La théorie marxiste est apparue à l’origine dans le contexte du socialisme ouvrier. Dans cette période, les partis communistes de classe étaient en même temps les porte-paroles et les autorités du marxisme, leur contemporain. Avec le développement de la seconde internationale, la suprématie du nationalisme et du réformisme de l’Union soviétique des années 20, la montée du nationalisme de gauche dans les pays dominés par l’impérialisme, en particulier la révolution chinoise, puis l’émergence, d’abord du «marxisme occidental» puis de la New Left, les applications sociales du marxisme ont graduellement changées ; des mouvements sociaux non-ouvriers sont, sous des formes variées, devenues les interprètes officiels du marxisme. Mais ce changement dans l’application sociale des théories de Marx n’était pas possible sans violer leur contenu, qui est sans ambiguïté révolutionnaire et ouvrier. Pour un courant qui a émergé au sein de cette tradition, tout mouvement vers la réelle essence de classe du marxisme est considéré comme un retour. En d’autres termes, je ne vois pas ce problème comme celui d’une illumination théorique. D’un point de vue théorique, le communisme-ouvrier signifie le marxisme ; d’un point de vue social, c’est le mouvement ouvrier anticapitaliste. Ce mouvement est objectif, et cette théorie existe elle-aussi. Si nous nous exprimons depuis l’intérieur de ce mouvement, alors la question deviens celle de son organisation, de le fonder complètement sur cette théorie. Enfin, la formule du «retour au marxisme» omet le noyau de notre discussion. Nous sommes des marxistes d’un monde et d’un époque différente. Aujourd’hui, Marx lui-même aurait quelque chose à dire de cette situation. Pour beaucoup, retourner à Marx signifie répéter les principes et les formules de base du marxisme. Pour notre mouvement, pour le communisme-ouvrier, qui n’a jamais fait de révisions dans ses principes fondamentaux, la question cruciale, c’est l’application du marxisme comme critique du monde actuel, des classes et des forces politiques existantes.

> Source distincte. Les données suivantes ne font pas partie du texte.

Transport reactions in Homo sapiens (part 4 of 9)
Subsystem of UO_31 (SysBioChalmers/EnzymeConstrained_humanModels), a genome-scale metabolic model of Homo sapiens. It holds 1762 reactions and 357 genes.

649. HMR_5578
   arginine [cytosol] + lysine [extracellular] ⇌ arginine [extracellular] + lysine [cytosol]
   Genes: SLC7A6 or SLC7A5 or SLC3A2
   Evidence: PMID 14770309, 14770310

650. HMR_5068
   arginine [extracellular] → arginine [cytosol]
   Genes: SLC7A2 or SLC7A1
   Evidence: PMID 17466261, 7718542, 10049700, 10072483, 10391915, 10574970, 11004451, 11311135, 11389679, 11557028, 11564694, 11742812, 11827462, 12117417, 12824232, 14574404, 14770310, 7690540, 9751058, 9759917, 12883891, 16288981, 1904693, 4424190, 6432599, 9868191, 15465786, 16082501

651. HMR_5582
   arginine [cytosol] + ornithine [extracellular] ⇌ arginine [extracellular] + ornithine [cytosol]
   Genes: SLC7A6 or SLC7A5
   Evidence: PMID 14770309, 14770310

652. HMR_5583
   arginine [cytosol] + histidine [extracellular] ⇌ arginine [extracellular] + histidine [cytosol]
   Genes: SLC7A6 or SLC7A5
   Evidence: PMID 14770309, 14770310

653. HMR_5584
   arginine [cytosol] + citrulline [extracellular] ⇌ arginine [extracellular] + citrulline [cytosol]
   Genes: SLC7A6 or SLC7A5
   Evidence: PMID 14770309, 14770310

654. Putrescine Export via Putrescine/Arginine Exchanger, EC 3.6.3.44
   arginine [extracellular] + putrescine [cytosol] → arginine [cytosol] + putrescine [extracellular]
   Genes: SLC7A7 and SLC3A2

655. HMR_5828
   arginine [cytosol] + glycine [extracellular] + Na+ [extracellular] → arginine [extracellular] + glycine [cytosol] + Na+ [cytosol]
   Genes: SLC7A6
   Evidence: PMID 14770309, 14770310

656. Transport by Y+Lat-2 into Extracellular Space
   arginine [extracellular] + N1-acetylspermidine [cytosol] → arginine [cytosol] + N1-acetylspermidine [extracellular]
   Genes: SLC7A6 and SLC3A2
   Evidence: PMID 18660501

657. HMR_5833
   alanine [extracellular] + arginine [cytosol] + Na+ [extracellular] → alanine [cytosol] + arginine [extracellular] + Na+ [cytosol]
   Genes: SLC7A6
   Evidence: PMID 14770309, 14770310

658. HMR_5458
   alanine [cytosol] + glycine [extracellular] ⇌ alanine [extracellular] + glycine [cytosol]
   Genes: SLC7A5 or SLC3A2
   Evidence: PMID 14770309, 14770310

659. HMR_5077
   alanine [extracellular] → alanine [cytosol]
   Genes: SLC7A2 or SLC7A5 or SLC36A1 or SLC7A1 or SLC43A1 or SLC7A7 or SLC43A2
   Evidence: PMID 12930836, 16288981, 911815, 10049700, 10574970, 11389679, 11557028, 11564694, 12824232, 14574404

660. HMR_5473
   alanine [cytosol] + glutamine [extracellular] ⇌ alanine [extracellular] + glutamine [cytosol]
   Genes: SLC7A5 or SLC3A2
   Evidence: PMID 14770309, 14770310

Donc, pour être bref, la formule du retour au marxisme originel n’exprime en aucun cas le cadre de travail de notre discussion actuelle. Si nous considérions que la base sociale et l’identité de ce mouvement était intactes, alors nous pourrions dire que le révisionnisme et l’antirévisionnisme sont des concepts utiles pour ce mouvement de classe. Mais quand le gros de ce mouvement, ces camps mondiaux, sont fondés sur des bases non-ouvrières, alors cette question ne peut pas être confinée au niveau théorique, à revenir à une théorie particulière ou combattre telle révision. Ce sont les bases sociales toute entières du communisme actuel, et par conséquent, ces idées, qui doivent être critiquées. Cette critique doit être faite du point de vue d’un mouvement social différent. Le communisme de Marx, le communisme-ouvrier, avant de critiquer les idées des socialismes non-ouvriers, doit d’abord expliquer leur caractère social comme mouvement non-ouvriers, et leur opposer le mouvement de la classe ouvrière, la lutte socialiste ouvrière. Marx a rejeté les socialismes de son époque depuis un autre mouvement social, c’est ce que nous voulons faire aujourd’hui, en développant la discussion sur le communisme-ouvrier.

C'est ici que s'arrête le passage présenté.